The Montana Mask consists of a 3D-printed face mask and filter frame that can be fitted with a swatch of filtration material cut from a standard surgical mask. The idea is to conserve materials by extending the use of a single surgical mask.

Calkins is using a different technique by making the masks out of flexible material normally used for athletic mouthguards. The advantage, Calkins says, is that the pliable masks don’t need a liner to fit the face well, like normal 3D printed masks do. The material can also be heated with a small propane torch and molded to each wearer’s face. Calkins’ masks can also easily be worn with loupes magnifiers, commonly worn by many dentists and surgeons.

With the American Dental Association recommending a closure of dental offices to all but emergency patients, the 3D printer in Calkins’ office, usually used to make models of teeth and other tools, was suddenly free to print as many Montana Masks as Calkins could deliver.

“I’m just trying to do my part to help my community,” he says.

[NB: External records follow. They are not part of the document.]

# U4/U6 x U5 tri-snRNP complex (GO:0046540)

Organism: Drosophila melanogaster
Source: FlyEnrichr library GO Cellular Component 2018
Set type: genes annotated to a Gene Ontology cellular component

Genes (18):
Brr2, CG10418, CG11586, CG17768, CG2021, CG6610, CG6686, CG9344, Dim1, hoip, LSm3, Prp18, Prp3, Prp6, SmB, SmD2, SmE, U4-U6-60K
GO term: AGC codon-amino acid adaptor activity
Species: Drosophila melanogaster
Database: Gene Ontology annotations
Description: A triplet codon-amino acid adaptor activity that recognizes an AGC codon.
Identifier: GO:0033446
Parent terms: is a triplet codon-amino acid adaptor activity
Aspect: molecular function
Evidence codes: ISM sequence model

Genes annotated directly (7):
- tRNA:Ser-GCT-2-3 (transfer RNA:Serine-GCT 2-3): enables, ISM PMID:26673694
- mt:tRNA:Ser-GCT (mitochondrial transfer RNA:Serine-GCT): enables, ISM PMID:18957446
- tRNA:Ser-GCT-2-1 (transfer RNA:Serine-GCT 2-1): enables, ISM PMID:26673694
- tRNA:Ser-GCT-2-2 (transfer RNA:Serine-GCT 2-2): enables, ISM PMID:26673694
- tRNA:Ser-GCT-1-1 (transfer RNA:Serine-GCT 1-1): enables, ISM PMID:26673694
- tRNA:Ser-GCT-2-4 (transfer RNA:Serine-GCT 2-4): enables, ISM PMID:26673694
- tRNA:Ser-GCT-2-5 (transfer RNA:Serine-GCT 2-5): enables, ISM PMID:26673694
Relations of Homo sapiens ELMOD1 in MSigDB transcription factor motif sets, through Pathway Commons

ELMOD1 has its expression controlled by E4F1; EGR4; HLF; NFIL3; POU1F1; RFX1.
DMAC2L, SH2D2A, ZNF567, SNAP23, TNFSF18, PGD, FRY, PCDH1, COQ9, HSPA1B, RASGRP4, SMYD3, GPR107, CDC34, NFE2L2, CASC3, SPRY2, ZFAT, KRTAP4-12, NANS, VAV3, CANX, NUDT19, ZNF77, ESS2,
FNIP1, TMEM178A, PPP2R3B, PHTF1, ELF4, ZNF185, MBNL2, NDUFB6, CFAP53, MDM4, CENPW, SLC47A2, RSRC1, MMS22L, WDR45, RASGEF1B, MAT2A, MAGOHB, RAB11FIP1, TATDN2, WHAMM, OR4K14, SCAND1, ENOX1, BRINP1,
GMPPB, MAG, CLPB, GFM1, CDCA7, DUSP2, BTBD18, PREPL, AIG1, KIF13B, G0S2, ALKBH6, PRRC2B, H2BK1, RBM15B, CHN2, ZNF286A, TXNDC11, PTPMT1, SLC7A7, ITPRIPL2, COASY, LRPPRC, PSMC5, TGFA,
ADI1, RAPH1, CENPI, PHF5A, TMEM263, RGS20, RMND5B, HRK, TM4SF18, C1orf146, PRRG2, OXLD1, PIK3CA, IL6ST, TIMM10, DMRTA1, CHMP4C, PRKCSH, LTN1, ARMC10, LRP8, AZIN1, NFE2L1, DHCR7, SLC4A5,
RSPRY1, TAF10, RDH10, KLF15, SLC71A1, ABHD6, PAFAH1B1, PABPC4, FRG1, RPA3, KLHL33, UBE2E3, DELE1, FKBP7, CLK1, ANKUB1, SOX6, ARL14EP, CCHCR1, PPCDC, PFDN4, DALRD3, EIF6, TLR1, PARVB,
NT5C2, GIPC1, LRRC74B, PPP1R3D, ROCK1, SACK1D, PLXND1, SLC25A10, LNPEP, MTR, CABLES2, RELL1, ZWILCH, TTLL7, RNF166, GLRX3, CENATAC, SMC3, BANF1, ATP23, MRPL19, GPRC5A, USP18, RSBN1, URB2,
DNAJC21, GPRC5B, AP3S2, YBX1, ZNF263, SLC35G4, DRAP1, GSTA4, MINPP1, UBE2F-SCLY, PFKFB3, WARS1, PUSL1, H1-10, USP35, SLC35E2B, YWHAE, HLA-DMA, PTBP1, C2orf92, STIM1, MARS1, PC, LIN54, ESCO1,
ERMP1, SPIN1, VMA12, CD109, PPIH, ALG14, CCT6A, CNOT10, RGL1, FZD10, SORBS2, PPRC1, SKIDA1, TGM2, NPFF, RNF44, RNF225, IQGAP3, SF3A3, SEC63, ZDHHC24, USP28, RPLP0, NIF3L1, ABCA2,
RPL23, SEC61B, SEMG1, TBL1X, HYOU1, SLC39A6, CREBL2, PANO1, LRP11, INKA2, NME1, SNX27, POSTN, RYR3, OSTF1, HS1BP3, OGA, PPM1K, HNRNPA2B1, SRRM3, RPF2, HARBI1, MAPKAPK5, EIF2AK4, SAT1,
TMEM59, DHRS9, ZNF397, SLBP, ZNRF3, MTCL2, BCDIN3D, MED29, POLR2I, JOSD1, DAPK3, CDK16, RPUSD3, INVS, SFSWAP, HOXD12, ZFPM1, BBS5, PLP2, MAPK13, DDHD2, EXOC2, CYB5D1, TGM7, LARS1,
RIC8B, SSRP1, NFYA, AFF1, PHKA2, SLC2A13, WBP4, NXF1, SLC2A4, PGP, ARHGAP24, ACSM4, TSC22D1, PDLIM3, IFT20, LRRC63, P2RY14, GOLGB1, SECISBP2, GPR137C, NHP2, EVI2A, DEPP1, CYP51A1, PTPRU,
THAP9, ECPAS, H2BC14, C19orf44, UBE2L6, EEF2K, UBALD1, GABARAPL1, H3C1, CHRAC1, EPHX2, ST6GAL2, SRP54, SIL1, METTL18, XPC, MAZ, MATK, PARP1, CD22, OPA1, GET1, HECTD4, CDK20, ORC3,
PTGES3, OR10S1, MRPS23, C2CD4A, MSR1, PCYOX1, TENT5C, CHUK, HAUS4, GPATCH11, ZMYM6, ZNF709, NR1D1, S100A14, FOCAD, ARHGEF33, CDR2L, IRF2BP2, DNAJC2, ARL2, DST, HNRNPH1, PGBD5, ZNF674, CGAS,
SIKE1, OSR1, ANKRD24, FAM229B, SMPD2, COL28A1, PDF, RPAP1, ARRDC1, UQCC1, ATG2A, KCNIP2, NCKAP1L, TDG, UBFD1, MPST, EHHADH, ANKRD18A, NDUFA11, ZC3H18, VPS39, CFAP96, DCHS2, ADAT3, RPL29,
EPHB2, PIP5KL1, RAP2B, SOX12, NR1I3, MAMDC4, PDCD5, MED14, FEN1, FAM110A, METTL25B, ERI2, KLHL22, ARL5A, ROBO4, CUL2, HERC6, CPSF4, NOL8, NDUFB2, CDCA7L, PSMC3, SPRING, BMPR1A, NOL11,
ANKMY2, RAMP1, UBAC1, PCCB, RPS5, ALG13, UROS, MRPL39, EIF2B1, TTC27, RABAC1, RSPH6A, WIPI2, P2RX1, ELK1, TRIP4, CXCL8, ZNF106, CTDSPL2, MYH13, TOMM34, BBOF1, PTK6, THEM6, AFM,
ARHGAP21, SLC22A4, MRTFA, RNF217, ADGRF4, ZW10, RFC5, RMDN3, PDE4A, AJAP1, GPR137, WWOX, FAM13B, SEC16A, TMC7, ZDHHC4, LRRK1, MSMO1, FOSL2, FOXRED2, CAPN15, DNASE1L1, IFIH1, BTBD9, SNX10,
SNRPF, TERF2, PRDM1, JKAMP, BLM, YJU2, GMFB, C19orf85, CYB5D2, PSMA5, RGS3, AKT2, NARS1, TMEM138, MECOM, DEDD2, H2AZ2, ENHO, C16orf86, GTF2H1, RNF128, MAP2K6, ROPN1L, CTSH, RGS5,
KBTBD4, KLHL26, CEP162, JMJD4, DMTF1, FOXO3, TOMM40, CACNA2D4, BEST3, TUBB4B, MORN2, FBXL14, FHAD1, SYTL1, HOXA6, RCAN1, PPP2CB, SEH1L, EDEM2, TSSK4, CERS2, REV3L, UTP23, MMRN2, SLC25A44,
GSKIP, RBFA, TAP2, TAOK1, ANP32E, RTL3, AP2A1, SLPI, WFDC3, SACK1H, ADD2, ZNF79, TSLIG3C, HS6ST2, ZNF205, PPM1H, PFKL, RANGAP1, LAS1L, CALM2, ITGB1BP1, PIRT, TVP23B, GDPD1, MSANTD3,
LY96, VPS45, THAP6, LHPP, SPAG4, MYSM1, KEL, CRABP1, LHX4, SIGMAR1, APRT, FZD2, TMEM128, PEX13, NFATC1, FBXO46, MAFA, PDAP1, ARF4, NUP214, RBM4, DTX3L, AKAP10, SF3B1, RTEL1-TNFRSF6B,
GATA6, FGF18, ATF5, INTS5, LY75, NUMA1, ADGRE3, INSM2, LHFPL2, DDX51, PIMREG, SRPRA, DORIP1, EXO5, PDE4B, ANXA2, EIF1AX, FLYWCH2, CRKL, FEM1A, GALK2, PIGP, ST3GAL2, TEX2, RNF212,
SHLD2, SLC9A8, TNFAIP3, COA3, BRF1, SMG6, AREL1, PAFAH2, EIF1AY, LIPI, TCP11L1, SLC5A12, CHMP3, USP34, TSSC4, BAG3, CBX4, GATD1, LEAP2, ROCK2, FBXW8, CAPN10, HYAL3, MS4A8, GPR3,
S100A11, SERF2, CHEK2, SYNC, SYT7, VRK1, POC1A, EIF2AK3, MPZL1, FNDC4, CCDC85C, CGGBP1, AIF1L, EEIG1, MDN1, OLR1, ZNF283, RARA, PRRC2C, STYK1, ANKLE2, VDAC1, RFT1, CC2D1A, ZNF281,
KLKB1, SNX1, TLN1, PITPNA, AHDC1, USP40, DERPC, MINDY2, ZNF84, DNAJC7, PTPDC1, MYO9B, ZNF319, CNOT7, INTS7, PCED1B, GOT1, TPGS1, ACOX1, ATOX1, TSR3, ZBTB43, LSM6, SCN2A, KNL1,
TMEM209, SUGT1, INTU, LRIG1, TM2D1, RIBC1, SLC25A16, MMP19, SEC23IP, IZUMO1, APP, UQCRQ, AMDHD1, UPRT, DCLRE1C, NVL, EPB41L4A, LRTOMT, TRAPPC11, KDM4D, ATP5IF1, PIGBOS1, TBC1D8B, PEAR1, B4GAT1,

Dental student works with Lincoln group to deliver 3D-printed masks

Patrick Lahiff, a third-year student in the Creighton School of Dentistry, is making masks on his personal 3D printer and working with a Lincoln group to provide them to Nebraska professionals who need them.

Lahiff, president of his class, bought his own 3D printer this year to make tools and other small items to support his woodworking hobby. When the pandemic closed Creighton’s dental clinic to all but emergency patients, Lahiff decided to print several face shields for any dentists still working at the school.

He eventually connected with a Lincoln group called Team LNK: Hack the Pandemic, which is working to provide 3D-printed Montana Masks to medical facilities and other essential workers in the state. Since then, he’s printed more than 10 masks and hopes to have at least 30 total to contribute to the effort.

Lahiff runs the printer at all hours — except when he’s studying for his exams, he says.

“It’s cool that printers have the ability to do this, and it’s cool that I have one that can do it,” he says. “It’s nice that everyone is coming together on a common cause like this.”